2. In quali negozi Nino va a cercare lavoro?


3. Che tipo di lavoro trova Nino alla Lavanderia del Corso?

  •     Deve aiutare le lavoranti a lavare i panni. 
  •     Deve aiutare la padrona con i conti e le fatture. 
  •     Deve andare a consegnare la biancheria lavata e stirata. 
  •     Deve andare a ritirare la biancheria da lavare. 


4. Quali sono le due caratteristiche richieste al galoppino della lavanderia?

ANALIZZARE E INTERPRETARE

5. Il narratore della vicenda è

  •     interno protagonista. 
  •     interno testimone. 
  •     esterno onnisciente. 
  •     esterno con focalizzazione interna. 


6. Il protagonista racconta la sua storia di emigrazione parecchio tempo dopo i fatti: da quali passi del testo lo puoi comprendere?


7. Il piccolo Nino, pur venendo da un contesto sociale povero e arretrato, non è del tutto incolto e analfabeta, ma ha frequentato, almeno in parte, la scuola: da che cosa lo capisci?


8. Qual è l’atteggiamento della padrona della lavanderia verso Nino?


9. Che tipo di rapporto si instaura fra Nino e le lavoranti della lavanderia?


10. Nonostante l’entusiasmo per il nuovo lavoro, la nuova vita milanese di Nino è ancora difficile: individua il passo del testo da cui lo si evince.

COMPETENZE LINGUISTICHE

11. Il narratore, di origine siciliana, al momento della scrittura vive a Milano ormai da decenni: prova a rintracciare, nel testo, gli usi linguistici (termini, espressioni, modi di dire) siciliani e quelli lombardi.


Sicilianismi Lombardismi
   
   
   
   
   

12. I registri linguistici.

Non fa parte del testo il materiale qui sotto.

## Pentose phosphate pathway (Pentose phosphate cycle) (module M00004, complete in this genome)
1. beta-D-Glucose 6-phosphate <=> D-Glucono-1,5-lactone 6-phosphate. beta-D-Glucose 6-phosphate + NADP+ <=> D-Glucono-1,5-lactone 6-phosphate + NADPH + H+ (R02736, EC 1.1.1.363, 1.1.1.49). Catalysed by glucose-6-phosphate 1-dehydrogenase: 133888540, 133889203, 133912379, 133912687, 133919226, 133921828, 133923958, 133924452. Alternatively: beta-D-Glucose 6-phosphate + NAD+ <=> D-Glucono-1,5-lactone 6-phosphate + NADH + H+ (R10907, EC 1.1.1.363). Catalysed by glucose-6-phosphate 1-dehydrogenase: 133888540, 133889203, 133912379, 133912687, 133919226, 133921828, 133923958, 133924452.
2. D-Glucono-1,5-lactone 6-phosphate <=> 6-Phospho-D-gluconate. D-Glucono-1,5-lactone 6-phosphate + H2O <=> 6-Phospho-D-gluconate (R02035, EC 3.1.1.31). Catalysed by 6-phosphogluconolactonase: 133890953, 133892461, 133895444, 133897428, 133912697.
3. 6-Phospho-D-gluconate <=> D-Ribulose 5-phosphate. 6-Phospho-D-gluconate + NADP+ <=> D-Ribulose 5-phosphate + CO2 + NADPH + H+ (R01528, EC 1.1.1.44). Catalysed by 6-phosphogluconate dehydrogenase: 133900363, 133909561, 133928780, 133930992. Alternatively: 6-Phospho-D-gluconate + NAD+ <=> D-Ribulose 5-phosphate + CO2 + NADH + H+ (R10221, EC 1.1.1.343). Catalysed by 6-phosphogluconate dehydrogenase: 133900363, 133909561, 133928780, 133930992.
4. D-Ribulose 5-phosphate <=> D-Xylulose 5-phosphate (R01529, EC 5.1.3.1). Catalysed by ribulose-phosphate 3-epimerase: 133902361, 133911686, 133916840.
5. From the product of step 3: D-Ribulose 5-phosphate <=> D-Ribose 5-phosphate. D-Ribose 5-phosphate <=> D-Ribulose 5-phosphate (R01056, EC 5.3.1.6). Catalysed by ribose 5-phosphate isomerase A: 133889107, 133891459, 133892756, 133915314, 133923990.
6. D-Ribose 5-phosphate + D-Xylulose 5-phosphate <=> Sedoheptulose 7-phosphate + D-Glyceraldehyde 3-phosphate. Sedoheptulose 7-phosphate + D-Glyceraldehyde 3-phosphate <=> D-Ribose 5-phosphate + D-Xylulose 5-phosphate (R01641, EC 2.2.1.1). Catalysed by transketolase: 133926178, 133930917.
7. Sedoheptulose 7-phosphate + D-Glyceraldehyde 3-phosphate <=> D-Erythrose 4-phosphate + D-Fructose 6-phosphate (R08575, EC 2.2.1.2). Catalysed by transaldolase: 133899213, 133909511, 133927786.
8. D-Erythrose 4-phosphate + D-Xylulose 5-phosphate <=> D-Fructose 6-phosphate + D-Glyceraldehyde 3-phosphate. D-Fructose 6-phosphate + D-Glyceraldehyde 3-phosphate <=> D-Erythrose 4-phosphate + D-Xylulose 5-phosphate (R01067, EC 2.2.1.1). Catalysed by transketolase: 133926178, 133930917.
9. D-Fructose 6-phosphate <=> alpha-D-Glucose 6-phosphate. alpha-D-Glucose 6-phosphate <=> D-Fructose 6-phosphate (R13199, EC 5.3.1.9). Catalysed by glucose-6-phosphate isomerase: 133896788, 133913440.
10. alpha-D-Glucose 6-phosphate <=> beta-D-Glucose 6-phosphate (R02739, EC 5.1.3.15, 5.3.1.9). Catalysed by glucose-6-phosphate 1-epimerase: 133885846, 133887897, 133895928, 133897854, 133899010, 133901596, 133917048, 133917383, 133925149, 133929447; glucose-6-phosphate isomerase: 133896788, 133913440.

## Valine/isoleucine biosynthesis, pyruvate => valine / 2-oxobutanoate => isoleucine (module M00019, complete in this genome)
1. Pyruvate <=> (S)-2-Acetolactate. (S)-2-Acetolactate + CO2 <=> 2 Pyruvate (R00226, EC 2.2.1.6). Catalysed by acetolactate synthase I/II/III large subunit: 133918982, 133922100; acetolactate synthase I/III small subunit: 133900670, 133919257.
2. (S)-2-Acetolactate <=> 3-Hydroxy-3-methyl-2-oxobutanoic acid (R05071, EC 1.1.1.86). Catalysed by ketol-acid reductoisomerase: 133884896, 133916910.
3. 3-Hydroxy-3-methyl-2-oxobutanoic acid => (R)-2,3-Dihydroxy-3-methylbutanoate. (R)-2,3-Dihydroxy-3-methylbutanoate + NADP+ <=> 3-Hydroxy-3-methyl-2-oxobutanoic acid + NADPH + H+ (R04440, EC 1.1.1.86). Catalysed by ketol-acid reductoisomerase: 133884896, 133916910.
* Alternative to steps 2-3: (S)-2-Acetolactate => (R)-2,3-Dihydroxy-3-methylbutanoate. (R)-2,3-Dihydroxy-3-methylbutanoate + NADP+ <=> (S)-2-Acetolactate + NADPH + H+ (R04439, EC 1.1.1.86). Catalysed by ketol-acid reductoisomerase: 133884896, 133916910.
4. (R)-2,3-Dihydroxy-3-methylbutanoate <=> 3-Methyl-2-oxobutanoic acid. (R)-2,3-Dihydroxy-3-methylbutanoate <=> 3-Methyl-2-oxobutanoic acid + H2O (R04441, EC 4.2.1.9). Catalysed by dihydroxy-acid dehydratase: 133896105, 133899806.
5. 3-Methyl-2-oxobutanoic acid <=> L-Valine. L-Valine + 2-Oxoglutarate <=> 3-Methyl-2-oxobutanoic acid + L-Glutamate (R01214, EC 2.6.1.42). Catalysed by branched-chain amino acid aminotransferase: 133903592, 133907291, 133911960, 133916591, 133924745.
6. New starting compound: 2-Oxobutanoate <=> (S)-2-Aceto-2-hydroxybutanoate. Pyruvate + 2-Oxobutanoate <=> (S)-2-Aceto-2-hydroxybutanoate + CO2 (R08648, EC 2.2.1.6). Catalysed by acetolactate synthase I/II/III large subunit: 133918982, 133922100; acetolactate synthase I/III small subunit: 133900670, 133919257.
7. (S)-2-Aceto-2-hydroxybutanoate <=> (R)-3-Hydroxy-3-methyl-2-oxopentanoate (R05069, EC 1.1.1.86). Catalysed by ketol-acid reductoisomerase: 133884896, 133916910.
8. (R)-3-Hydroxy-3-methyl-2-oxopentanoate => (R)-2,3-Dihydroxy-3-methylpentanoate. (R)-2,3-Dihydroxy-3-methylpentanoate + NADP+ <=> (R)-3-Hydroxy-3-methyl-2-oxopentanoate + NADPH + H+ (R05068, EC 1.1.1.86). Catalysed by ketol-acid reductoisomerase: 133884896, 133916910.
9. (R)-2,3-Dihydroxy-3-methylpentanoate <=> (S)-3-Methyl-2-oxopentanoic acid. (R)-2,3-Dihydroxy-3-methylpentanoate <=> (S)-3-Methyl-2-oxopentanoic acid + H2O (R05070, EC 4.2.1.9). Catalysed by dihydroxy-acid dehydratase: 133896105, 133899806.
10. (S)-3-Methyl-2-oxopentanoic acid <=> L-Isoleucine. L-Isoleucine + 2-Oxoglutarate <=> (S)-3-Methyl-2-oxopentanoic acid + L-Glutamate (R02199, EC 2.6.1.42). Catalysed by branched-chain amino acid aminotransferase: 133903592, 133907291, 133911960, 133916591, 133924745.

## Glycolysis (Embden-Meyerhof pathway), glucose => pyruvate (module M00001, complete in this genome)
1. alpha-D-Glucose <=> alpha-D-Glucose 6-phosphate. ATP + alpha-D-Glucose <=> ADP + alpha-D-Glucose 6-phosphate (R01786, EC 2.7.1.1). Catalysed by hexokinase: 133884691, 133885182, 133908708, 133909576, 133911294, 133920135, 133928573, 133928624, 133928787, 133929252.
2. alpha-D-Glucose 6-phosphate <=> D-Fructose 6-phosphate. Reaction R13199 (133896788, 133913440), as in step 9 of module M00004.
3. D-Fructose 6-phosphate <=> D-Fructose 1,6-bisphosphate. ATP + D-Fructose 6-phosphate <=> ADP + D-Fructose 1,6-bisphosphate (R00756, EC 2.7.1.11). Catalysed by 6-phosphofructokinase 1: 133884698, 133885309, 133888452, 133896567, 133898432, 133903780, 133907573, 133908686, 133911831, 133920010, 133924396, 133926253, 133928583, 133929262, 133930852.
4. D-Fructose 1,6-bisphosphate <=> Glycerone phosphate + D-Glyceraldehyde 3-phosphate (R01068, EC 4.1.2.13). Catalysed by fructose-bisphosphate aldolase, class I: 133883260, 133887375, 133895426, 133900092, 133905530, 133906173, 133909414, 133926879, 133927009.
5. Glycerone phosphate <=> D-Glyceraldehyde 3-phosphate. D-Glyceraldehyde 3-phosphate <=> Glycerone phosphate (R01015, EC 5.3.1.1). Catalysed by triosephosphate isomerase (TIM): 133891817, 133896402, 133897265, 133901616, 133909127.
6. D-Glyceraldehyde 3-phosphate <=> 3-Phospho-D-glyceroyl phosphate. D-Glyceraldehyde 3-phosphate + Orthophosphate + NAD+ <=> 3-Phospho-D-glyceroyl phosphate + NADH + H+ (R01061, EC 1.2.1.12). Catalysed by glyceraldehyde 3-phosphate dehydrogenase (phosphorylating): 133883583, 133895263, 133898720, 133911222, 133911236, 133918444, 133919229, 133921827, 133922593. Alternatively: D-Glyceraldehyde 3-phosphate + Orthophosphate + NADP+ <=> 3-Phospho-D-glyceroyl phosphate + NADPH + H+ (R01063, EC 1.2.1.13). Catalysed by glyceraldehyde-3-phosphate dehydrogenase (NADP+) (phosphorylating): 133911497, 133916999, 133924349.
7. 3-Phospho-D-glyceroyl phosphate <=> 3-Phospho-D-glycerate. ATP + 3-Phospho-D-glycerate <=> ADP + 3-Phospho-D-glyceroyl phosphate (R01512, EC 2.7.2.3). Catalysed by phosphoglycerate kinase: 133884574, 133903684, 133918437, 133922603, 133927190, 133929146.
8. 3-Phospho-D-glycerate <=> 2-Phospho-D-glycerate. 2-Phospho-D-glycerate <=> 3-Phospho-D-glycerate (R01518, EC 5.4.2.11, 5.4.2.12). Catalysed by 2,3-bisphosphoglycerate-dependent phosphoglycerate mutase: 133921215, 133930658; 2,3-bisphosphoglycerate-independent phosphoglycerate mutase: 133909006, 133912436, 133923138; 2,3-bisphosphoglycerate-dependent phosphoglycerate mutase: 133895279, 133898619.
9. 2-Phospho-D-glycerate <=> Phosphoenolpyruvate. 2-Phospho-D-glycerate <=> Phosphoenolpyruvate + H2O (R00658, EC 4.2.1.11). Catalysed by enolase 1/2/3: 133896726, 133901679, 133903573, 133907405, 133912131, 133916452, 133930904.
10. Phosphoenolpyruvate <=> Pyruvate. ATP + Pyruvate <=> ADP + Phosphoenolpyruvate (R00200, EC 2.7.1.40). Catalysed by pyruvate kinase: 133886702, 133886856, 133889766, 133891172, 133893398, 133899528, 133900407, 133903706, 133904686, 133905856, 133907663, 133908404, 133910052, 133912415, 133913521, 133916193, 133917109, 133925252.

Nino usa un registro linguistico ricco di espressioni familiari e colloquiali: prova a sostituirle con espressioni equivalenti ma di registro più formale.


a) lasciai correre (r.13) 

 


b) niente pure lì (r. 19) 

 


c) Feci ballare gli occhi (r. 21) 

 


d) gli facevano le guance rosse (rr. 23-24) 

 


e) A menadito (r. 37) 

 


f) ce l’avevo in pugno (r. 44) 

 


g) erano aria fritta (rr. 46-47)

 

 >> pagina 629 

pRODURRE

13. Scrivere per raccontare. Probabilmente conosci qualcuno (familiare, amico, vicino di casa) che ha una storia, più o meno recente, di emigrazione dal Meridione d’Italia verso le regioni settentrionali. Raccogli la sua testimonianza e mettila per iscritto (massimo 20 righe).

LETTERATURA E NON SOLO: SPUNTI DI RICERCA INTERDISCIPLINARE

CITTADINANZA E COSTITUZIONE

Gli immigrati meridionali nelle regioni del Nord hanno dovuto spesso subire i pregiudizi, il razzismo e l’intolleranza verso i “terroni”: questo tipo di pregiudizio è ancora vivo oppure si è estinto o modificato, trovando altri bersagli? Presenta oralmente in classe il tuo punto di vista.

SPUNTI PER DISCUTERE IN CLASSE

Negli ultimi anni il fenomeno dell’emigrazione è tornato a interessare anche noi italiani: sono infatti sempre di più i ragazzi e le ragazze che, terminata scuola e università, cercano lavoro e maggiori gratificazioni economiche fuori dal nostro paese. Come si differenzia questa nuova ondata da quella di sessanta-settanta anni fa descritta da Balzano nel suo romanzo?